■ **WORK REQUEST**: Reproduce verbatim the line in which "Column: mmc1.docx-0-Nomenclature_1" occurs, together with each line that follows it to the end of the listing, and nothing more.

■ **STUDY MATERIAL**:
= = = = =
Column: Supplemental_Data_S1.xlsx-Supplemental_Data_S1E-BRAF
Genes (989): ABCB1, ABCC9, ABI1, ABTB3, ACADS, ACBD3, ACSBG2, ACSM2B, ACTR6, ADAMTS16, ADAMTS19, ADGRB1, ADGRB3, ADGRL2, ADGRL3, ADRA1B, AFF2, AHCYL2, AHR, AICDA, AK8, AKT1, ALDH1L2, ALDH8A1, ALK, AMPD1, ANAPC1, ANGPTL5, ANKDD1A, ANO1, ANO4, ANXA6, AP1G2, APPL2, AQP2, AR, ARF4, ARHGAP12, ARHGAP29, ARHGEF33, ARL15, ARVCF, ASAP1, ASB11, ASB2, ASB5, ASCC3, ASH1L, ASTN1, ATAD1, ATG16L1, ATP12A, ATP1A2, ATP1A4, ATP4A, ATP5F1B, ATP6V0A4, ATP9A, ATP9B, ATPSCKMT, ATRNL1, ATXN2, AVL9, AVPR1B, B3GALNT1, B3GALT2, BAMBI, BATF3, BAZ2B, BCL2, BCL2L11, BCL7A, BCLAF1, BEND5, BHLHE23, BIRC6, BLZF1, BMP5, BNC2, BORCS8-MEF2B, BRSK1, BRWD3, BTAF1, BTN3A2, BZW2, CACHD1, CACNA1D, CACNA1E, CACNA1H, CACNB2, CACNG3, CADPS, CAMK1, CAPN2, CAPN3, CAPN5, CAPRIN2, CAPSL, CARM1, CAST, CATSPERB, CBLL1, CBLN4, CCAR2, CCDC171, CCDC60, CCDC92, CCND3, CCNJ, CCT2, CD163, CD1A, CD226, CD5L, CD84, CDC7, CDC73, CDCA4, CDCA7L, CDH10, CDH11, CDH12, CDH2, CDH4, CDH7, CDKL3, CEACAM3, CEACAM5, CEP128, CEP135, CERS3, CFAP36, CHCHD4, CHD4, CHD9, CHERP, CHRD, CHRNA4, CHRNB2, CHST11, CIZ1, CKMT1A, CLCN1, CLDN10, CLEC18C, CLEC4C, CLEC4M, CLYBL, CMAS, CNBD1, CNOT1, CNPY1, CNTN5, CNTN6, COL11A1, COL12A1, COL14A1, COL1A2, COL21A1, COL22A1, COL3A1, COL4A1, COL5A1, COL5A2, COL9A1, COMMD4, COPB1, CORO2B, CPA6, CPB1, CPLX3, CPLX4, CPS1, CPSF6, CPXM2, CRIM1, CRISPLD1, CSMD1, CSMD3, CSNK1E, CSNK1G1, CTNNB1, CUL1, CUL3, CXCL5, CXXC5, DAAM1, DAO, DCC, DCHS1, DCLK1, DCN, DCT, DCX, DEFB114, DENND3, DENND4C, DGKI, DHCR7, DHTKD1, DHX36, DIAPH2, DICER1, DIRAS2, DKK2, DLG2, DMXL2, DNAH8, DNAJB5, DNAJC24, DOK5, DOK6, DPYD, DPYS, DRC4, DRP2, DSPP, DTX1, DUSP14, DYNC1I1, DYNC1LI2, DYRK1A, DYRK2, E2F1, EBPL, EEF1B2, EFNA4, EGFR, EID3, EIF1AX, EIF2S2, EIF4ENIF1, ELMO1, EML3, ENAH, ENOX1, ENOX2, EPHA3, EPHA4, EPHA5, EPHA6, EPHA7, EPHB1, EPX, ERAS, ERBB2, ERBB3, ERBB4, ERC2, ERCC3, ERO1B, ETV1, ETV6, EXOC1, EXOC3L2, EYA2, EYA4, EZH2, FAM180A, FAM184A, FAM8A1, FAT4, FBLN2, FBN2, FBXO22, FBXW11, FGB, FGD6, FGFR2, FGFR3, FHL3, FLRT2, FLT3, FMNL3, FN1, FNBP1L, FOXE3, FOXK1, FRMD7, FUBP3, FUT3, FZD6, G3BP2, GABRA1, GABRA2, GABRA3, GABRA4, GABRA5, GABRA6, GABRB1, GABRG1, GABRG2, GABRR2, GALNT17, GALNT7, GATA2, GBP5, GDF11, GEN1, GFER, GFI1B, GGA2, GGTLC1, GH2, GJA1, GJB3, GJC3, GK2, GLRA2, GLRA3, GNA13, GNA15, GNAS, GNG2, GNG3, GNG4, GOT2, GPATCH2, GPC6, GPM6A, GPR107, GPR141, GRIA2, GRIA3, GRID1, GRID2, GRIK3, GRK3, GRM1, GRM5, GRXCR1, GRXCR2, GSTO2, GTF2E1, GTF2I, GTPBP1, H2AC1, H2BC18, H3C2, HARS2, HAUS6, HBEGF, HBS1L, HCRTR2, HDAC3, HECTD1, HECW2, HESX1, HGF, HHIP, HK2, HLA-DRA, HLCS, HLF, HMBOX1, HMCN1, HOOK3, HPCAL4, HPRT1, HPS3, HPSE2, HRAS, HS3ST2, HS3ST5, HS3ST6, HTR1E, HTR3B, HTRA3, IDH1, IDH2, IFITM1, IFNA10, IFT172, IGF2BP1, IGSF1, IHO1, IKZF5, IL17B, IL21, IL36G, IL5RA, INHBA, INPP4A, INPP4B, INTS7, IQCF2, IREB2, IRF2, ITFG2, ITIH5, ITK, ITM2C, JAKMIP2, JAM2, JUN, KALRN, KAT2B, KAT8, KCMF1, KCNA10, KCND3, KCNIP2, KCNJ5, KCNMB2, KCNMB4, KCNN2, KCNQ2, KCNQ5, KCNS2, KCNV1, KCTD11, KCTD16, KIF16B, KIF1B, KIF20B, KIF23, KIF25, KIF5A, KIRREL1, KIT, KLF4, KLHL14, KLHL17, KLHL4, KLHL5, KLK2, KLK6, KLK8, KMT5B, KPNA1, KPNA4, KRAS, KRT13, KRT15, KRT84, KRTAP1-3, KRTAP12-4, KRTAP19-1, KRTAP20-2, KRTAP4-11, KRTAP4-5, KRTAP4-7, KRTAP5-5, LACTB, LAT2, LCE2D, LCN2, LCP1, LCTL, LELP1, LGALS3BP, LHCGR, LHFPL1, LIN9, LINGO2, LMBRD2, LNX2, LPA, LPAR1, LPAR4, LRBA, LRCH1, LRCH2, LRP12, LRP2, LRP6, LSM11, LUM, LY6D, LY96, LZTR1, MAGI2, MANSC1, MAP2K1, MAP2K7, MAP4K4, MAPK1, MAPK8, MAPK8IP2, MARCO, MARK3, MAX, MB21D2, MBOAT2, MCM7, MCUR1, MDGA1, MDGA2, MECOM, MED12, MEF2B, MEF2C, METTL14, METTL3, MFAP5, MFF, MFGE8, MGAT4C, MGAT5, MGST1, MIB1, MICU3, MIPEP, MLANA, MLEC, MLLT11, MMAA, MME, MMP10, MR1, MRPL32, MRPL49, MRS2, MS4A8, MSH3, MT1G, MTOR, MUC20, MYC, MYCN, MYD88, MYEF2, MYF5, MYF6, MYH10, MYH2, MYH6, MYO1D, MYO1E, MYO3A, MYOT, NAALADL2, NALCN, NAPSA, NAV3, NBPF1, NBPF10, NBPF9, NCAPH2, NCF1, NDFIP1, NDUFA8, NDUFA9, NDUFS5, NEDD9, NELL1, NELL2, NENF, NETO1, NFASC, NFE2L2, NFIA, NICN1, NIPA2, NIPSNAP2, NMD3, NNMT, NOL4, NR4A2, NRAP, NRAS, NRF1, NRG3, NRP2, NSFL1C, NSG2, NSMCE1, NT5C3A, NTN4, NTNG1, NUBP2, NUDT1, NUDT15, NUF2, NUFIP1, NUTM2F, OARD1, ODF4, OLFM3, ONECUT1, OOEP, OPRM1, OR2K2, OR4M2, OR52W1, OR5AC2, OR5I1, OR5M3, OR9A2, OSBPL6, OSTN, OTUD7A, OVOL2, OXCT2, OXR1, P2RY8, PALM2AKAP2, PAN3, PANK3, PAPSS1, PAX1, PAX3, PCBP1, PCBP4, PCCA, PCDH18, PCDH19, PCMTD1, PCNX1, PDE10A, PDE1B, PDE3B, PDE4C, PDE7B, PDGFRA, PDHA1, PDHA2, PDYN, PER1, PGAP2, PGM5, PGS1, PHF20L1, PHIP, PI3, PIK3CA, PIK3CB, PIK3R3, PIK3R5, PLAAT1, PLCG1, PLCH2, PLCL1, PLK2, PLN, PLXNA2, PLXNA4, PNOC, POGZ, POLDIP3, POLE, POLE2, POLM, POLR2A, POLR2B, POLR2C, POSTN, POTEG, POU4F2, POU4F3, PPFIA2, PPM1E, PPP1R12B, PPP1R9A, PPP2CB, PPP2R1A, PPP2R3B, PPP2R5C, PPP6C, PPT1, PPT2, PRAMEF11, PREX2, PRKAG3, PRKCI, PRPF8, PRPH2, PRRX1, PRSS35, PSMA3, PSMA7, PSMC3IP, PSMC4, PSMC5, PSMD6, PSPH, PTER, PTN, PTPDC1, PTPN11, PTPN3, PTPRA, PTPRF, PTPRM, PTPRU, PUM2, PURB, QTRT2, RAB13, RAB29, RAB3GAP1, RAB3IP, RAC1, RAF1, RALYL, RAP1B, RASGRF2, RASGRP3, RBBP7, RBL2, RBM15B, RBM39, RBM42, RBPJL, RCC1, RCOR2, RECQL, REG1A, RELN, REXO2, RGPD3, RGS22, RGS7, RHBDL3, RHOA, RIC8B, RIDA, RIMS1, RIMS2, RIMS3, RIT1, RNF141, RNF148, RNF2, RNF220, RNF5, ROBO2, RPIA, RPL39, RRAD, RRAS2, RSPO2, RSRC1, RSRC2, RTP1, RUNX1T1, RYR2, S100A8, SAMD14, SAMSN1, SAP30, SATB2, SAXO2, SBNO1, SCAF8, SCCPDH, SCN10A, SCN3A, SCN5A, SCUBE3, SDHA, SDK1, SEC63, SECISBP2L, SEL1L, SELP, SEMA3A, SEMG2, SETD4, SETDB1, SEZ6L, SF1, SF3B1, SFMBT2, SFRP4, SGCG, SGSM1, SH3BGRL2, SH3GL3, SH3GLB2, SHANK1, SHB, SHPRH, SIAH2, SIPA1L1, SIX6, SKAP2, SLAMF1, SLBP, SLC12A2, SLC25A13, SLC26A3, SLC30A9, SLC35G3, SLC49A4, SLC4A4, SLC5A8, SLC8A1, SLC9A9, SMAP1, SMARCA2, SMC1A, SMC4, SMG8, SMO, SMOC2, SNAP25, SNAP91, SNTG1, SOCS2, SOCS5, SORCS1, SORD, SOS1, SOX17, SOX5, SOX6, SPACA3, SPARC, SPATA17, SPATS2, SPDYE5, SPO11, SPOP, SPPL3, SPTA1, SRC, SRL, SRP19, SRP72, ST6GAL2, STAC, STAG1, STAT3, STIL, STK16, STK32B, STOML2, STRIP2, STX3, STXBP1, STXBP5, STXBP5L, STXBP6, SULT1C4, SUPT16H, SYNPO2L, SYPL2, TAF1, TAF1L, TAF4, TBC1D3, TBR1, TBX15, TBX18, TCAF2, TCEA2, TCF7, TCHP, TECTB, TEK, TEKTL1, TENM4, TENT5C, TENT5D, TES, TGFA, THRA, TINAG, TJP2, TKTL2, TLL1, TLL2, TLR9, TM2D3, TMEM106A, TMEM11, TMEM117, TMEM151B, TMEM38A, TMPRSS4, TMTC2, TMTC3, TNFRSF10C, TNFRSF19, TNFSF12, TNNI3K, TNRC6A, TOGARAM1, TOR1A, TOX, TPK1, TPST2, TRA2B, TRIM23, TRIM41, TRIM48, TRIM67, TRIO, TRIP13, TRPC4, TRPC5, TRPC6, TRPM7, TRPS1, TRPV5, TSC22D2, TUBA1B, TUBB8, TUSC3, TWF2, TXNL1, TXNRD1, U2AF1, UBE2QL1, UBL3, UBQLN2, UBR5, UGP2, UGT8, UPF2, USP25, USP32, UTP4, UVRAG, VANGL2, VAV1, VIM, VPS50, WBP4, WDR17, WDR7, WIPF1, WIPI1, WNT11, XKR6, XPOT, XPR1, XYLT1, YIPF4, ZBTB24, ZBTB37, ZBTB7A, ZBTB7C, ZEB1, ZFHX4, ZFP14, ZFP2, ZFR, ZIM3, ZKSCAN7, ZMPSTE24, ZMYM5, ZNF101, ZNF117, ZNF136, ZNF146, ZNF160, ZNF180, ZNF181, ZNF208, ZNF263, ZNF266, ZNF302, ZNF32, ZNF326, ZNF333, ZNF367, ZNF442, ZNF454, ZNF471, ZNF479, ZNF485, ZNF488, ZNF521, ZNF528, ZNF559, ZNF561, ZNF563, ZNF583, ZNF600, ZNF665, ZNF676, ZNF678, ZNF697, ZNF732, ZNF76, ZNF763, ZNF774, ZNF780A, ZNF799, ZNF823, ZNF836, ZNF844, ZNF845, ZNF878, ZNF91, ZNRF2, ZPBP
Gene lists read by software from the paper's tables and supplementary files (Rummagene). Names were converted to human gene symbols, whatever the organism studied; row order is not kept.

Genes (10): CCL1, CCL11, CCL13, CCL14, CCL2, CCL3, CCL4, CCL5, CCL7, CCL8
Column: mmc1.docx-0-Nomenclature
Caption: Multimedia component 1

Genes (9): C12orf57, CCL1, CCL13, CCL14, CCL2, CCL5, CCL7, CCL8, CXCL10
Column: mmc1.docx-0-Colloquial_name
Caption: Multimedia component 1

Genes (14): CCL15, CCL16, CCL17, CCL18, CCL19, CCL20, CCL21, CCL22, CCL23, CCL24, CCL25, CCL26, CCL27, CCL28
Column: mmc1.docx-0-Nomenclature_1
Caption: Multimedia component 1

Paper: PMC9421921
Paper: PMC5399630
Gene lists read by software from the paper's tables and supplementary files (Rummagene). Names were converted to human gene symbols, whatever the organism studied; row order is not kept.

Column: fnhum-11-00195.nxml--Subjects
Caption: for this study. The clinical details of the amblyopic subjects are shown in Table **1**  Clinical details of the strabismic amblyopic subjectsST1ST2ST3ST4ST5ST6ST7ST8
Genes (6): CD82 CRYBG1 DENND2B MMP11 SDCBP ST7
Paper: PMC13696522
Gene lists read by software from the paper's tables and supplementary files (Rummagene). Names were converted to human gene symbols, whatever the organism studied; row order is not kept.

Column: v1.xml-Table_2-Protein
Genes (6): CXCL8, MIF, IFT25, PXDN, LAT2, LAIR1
= = = = =
■ **OUTPUT FOR THIS EXERCISE**:
Column: mmc1.docx-0-Nomenclature_1
Caption: Multimedia component 1

Paper: PMC9421921
Paper: PMC5399630
Gene lists read by software from the paper's tables and supplementary files (Rummagene). Names were converted to human gene symbols, whatever the organism studied; row order is not kept.

Column: fnhum-11-00195.nxml--Subjects
Caption: for this study. The clinical details of the amblyopic subjects are shown in Table **1**  Clinical details of the strabismic amblyopic subjectsST1ST2ST3ST4ST5ST6ST7ST8
Genes (6): CD82 CRYBG1 DENND2B MMP11 SDCBP ST7
Paper: PMC13696522
Gene lists read by software from the paper's tables and supplementary files (Rummagene). Names were converted to human gene symbols, whatever the organism studied; row order is not kept.

Column: v1.xml-Table_2-Protein
Genes (6): CXCL8, MIF, IFT25, PXDN, LAT2, LAIR1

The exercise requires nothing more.